Весь вечер они просматривали кассеты. Рамазанов любил снимать женщин. Некоторые были с детьми. Наташа записала имена, названные Рамазановым во время допроса. На видеозаписи прозвучало только одно имя — Катя.
— И как мы узнаем, кто из них кто? — поинтересовался Толстиков.
— Ты не внимательно смотришь пленки. Все очень просто, Гриша. Рамазанов не приглашал к себе жертв, он сам ходил к ним. Не забывай, что они его знали как Сашу Маркина. — Наташа перемотала небольшой кусок. — Что ты здесь видишь?
— Ну что? Красивая молодая мамаша сидит на лавочке, рядом двое детей. Все довольны, все улыбаются. Погода хорошая.
— Правильно. Мамочка вышла погулять во двор с ребятишками. Ну а еще что?
— Да ничего.
— За ее спиной дом. Смотри на угол. Видишь?
— Нахимова, восемь.
— Вот именно. Улица Нахимова, дом восемь. С этого кадра надо сделать отпечаток. Возьмешь фотографию, поедешь в тот дворик, и старушки тебе расскажут об этой мамочке и ее детях все в подробностях. Мы просмотрели пять пленок. Уже по трем можно установить, где жили жертвы. С четвертой заминка, потребуется время.
Судя по всему, они гуляли в Удельном парке. Сквозь деревья просматривается станция метро «Удельная» и железная дорога. Не так много там домов.
— Не много? Жилой район, — возразил Гриша.
— Я говорю о кирпичных девятиэтажках. Смотри, они выходят из парадного. Очевидно, Рамазанов ждал во дворе.

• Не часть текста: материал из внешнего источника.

Caption: Proposed Principal Biosynthetic Pathway for the Formation of Monolignols in Angiosperms.C4H, cinnamate 4-hydroxylase; C3H, 4-coumarate 3-hydroxylase; 4CL, 4-coumarate:CoA ligase; CCoAOMT, caffeoyl-CoA O-methyltransferase; CCR, cinnamoyl-CoA reductase. Inconclusive pathways are shown in gray.
Paper: The Last Step of Syringyl Monolignol Biosynthesis in Angiosperms Is Regulated by a Novel Gene Encoding Sinapyl Alcohol Dehydrogenase. Laigeng Li, et al. Plant Cell. 2001 Jul;13(7):1567-1586. PMC139549, F9
Pathway figure: Proposed Principal Biosynthetic Pathway for the Formation of Monolignols in Angiosperms.C4H, cinnamate 4-hydroxylase; C3H, 4-coumarate 3-hydroxylase; 4CL, 4-coumarate:CoA ligase; CCoAOMT, caffeoyl-CoA O-methyltransferase; CCR, cinnamoyl-CoA reductase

— И все равно, прочесать весь район…
— Не надо. Проще найти поликлинику или женскую консультацию. Она рожала дважды. Список женщин у нас есть. Сто рублей, шоколадку в регистратуру — и ты получаешь ответы на все вопросы.
— Послушай, Наташа, почему ты не пошла в следователи, а стала адвокатом?

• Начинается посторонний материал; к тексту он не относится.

seed germination protein turnover (PWY-6018)

Organism: Pseudomonas aeruginosa PAO1
Source: PAMDB

Proteins:
Cytosol aminopeptidase (pepA, PA3831); aminopeptidase P proline aminopeptidase; X-Pro aminopeptidase (pepP, PA5224); hypothetical protein (PA3247); aminopeptidase N (pepN, PA3083); probable aminopeptidase pepB (PA2939)

Metabolites:
H2O
MNXR145765: reaction in the MetaNetX namespace

Reaction: NADP(+) (MNXM5) + menaquinol-6 (MNXM7517) = Menaquinone 6 (MNXM727390) + NADPH (MNXM738702)
Not balanced or not checked.
Compounds:
- NADP(+) (MNXM5; chebi:58349), C21H25N7O17P3, charge -3, SMILES NC(=O)C1=CC=C[N+]([C@@H]2O[C@H](COP(=O)([O-])OP(=O)([O-])OC[C@H]3O[C@@H](N4C=NC5=C4N=CN=C5N)[C@H](OP(=O)([O-])[O-])[C@@H]3O)[C@@H](O)[C@H]2O)=C1
- menaquinol-6 (MNXM7517; chebi:84536), C41H58O2, charge 0, SMILES CC(C)=CCC/C(C)=C/CC/C(C)=C/CC/C(C)=C/CC/C(C)=C/CC/C(C)=C/CC1=C(C)C(O)=C2C=CC=CC2=C1O
- Menaquinone 6 (MNXM727390; biggM:mqn6)
- NADPH (MNXM738702; chebi:57783), C21H26N7O17P3, charge -4, SMILES NC(=O)C1=CN([C@@H]2O[C@H](COP(=O)([O-])OP(=O)([O-])OC[C@H]3O[C@@H](N4C=NC5=C4N=CN=C5N)[C@H](OP(=O)([O-])[O-])[C@@H]3O)[C@@H](O)[C@H]2O)C=CC1

The same reaction in each source database:
- BiGG NADPHQR: Nicotinamide adenine dinucleotide phosphate + Menaquinol 6 = H+ + Nicotinamide adenine dinucleotide phosphate - reduced + Menaquinone 6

— По причине престижности профессии. На разведку пошлешь своего приятеля, тебе самому светиться незачем. Он парень толковый, сыскное агентство поднял на уши.

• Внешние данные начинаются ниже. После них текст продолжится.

# acetate uptake transporter family protein
KEGG ortholog K07034
Symbol: GPR1, satP, ATO, ADY2, ACPA

Functional classification
- KEGG Orthology (KO) > Brite Hierarchies > Protein families: signaling and cellular processes > Transporters
- Transporters > Other transporters > Electrochemical potential-driven transporters

Genes in model organisms
- Saccharomyces cerevisiae (budding yeast): ADY2, ATO3, ATO2
- Escherichia coli K-12 MG1655: satP
- Schizosaccharomyces pombe (fission yeast): mug86

Cross-references
- COG: COG1584
- GO: 0015123 0008519
- TC: 2.A.96.1

References
- Augstein A et al. Characterization, localization and functional analysis of Gpr1p, a protein affecting sensitivity to acetic acid in the yeast Yarrowia lipolytica. Microbiology (Reading) 149:589-600 (2003) doi:10.1099/mic.0.25917-0
- Sa-Pessoa J et al. SATP (YaaH), a succinate-acetate transporter protein in Escherichia coli. Biochem J 454:585-95 (2013) doi:10.1042/BJ20130412
- Song P et al. Enhancing Acetate Utilization in Phaeodactylum tricornutum through the Introduction of Acetate Transport Protein. Biomolecules 14:822 (2024) doi:10.3390/biom14070822
- Robellet X et al. AcpA, a member of the GPR1/FUN34/YaaH membrane protein family, is essential for acetate permease activity in the hyphal fungus Aspergillus nidulans. Biochem J 412:485-93 (2008) doi:10.1042/BJ20080124
- Welte C et al. Experimental evidence of an acetate transporter protein and characterization of acetate activation in aceticlastic methanogenesis of Methanosarcina mazei. FEMS Microbiol Lett 359:147-53 (2014) doi:10.1111/1574-6968.12550
- Ribas D et al. The acetate uptake transporter family motif "NPAPLGL(M/S)" is essential for substrate uptake. Fungal Genet Biol 122:1-10 (2019) doi:10.1016/j.fgb.2018.10.001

— Олигарха разыграл. Он же артист. Нет, серьезно, в детском театре играет.
— Нам не артисты нужны, а люди, умеющие держать язык за зубами. Рано или поздно, но на него выйдут.
— Не волнуйся. Я ему сказал, что веду свое следствие втайне от милиции и прокуратуры. Он же знает, что я работаю в «Криминальной хронике». Я его предупредил, что меня могут уволить за самодеятельность и посадить за утаивание материалов от следственных органов. Он меня никогда не продаст. А потом, ему самому интересно. Он обожает всякие тайны и любит играть. Перед тем как идти к частным сыщикам, он целый сценарий написал, репетировал — входил в образ. В театре-то ему больше Бармалеи и Иванушки-дурачки достаются. На Влада можно положиться. Я с ним в армии служил, знаю парня хорошо. Надежный.
— Тебе виднее. Завтра или послезавтра я уеду в Москву. Одна. А ты закончишь дела здесь и потом приедешь. Тебе еще сводки МВД проверить надо.
— Знаю, — расстроенно буркнул Толстиков.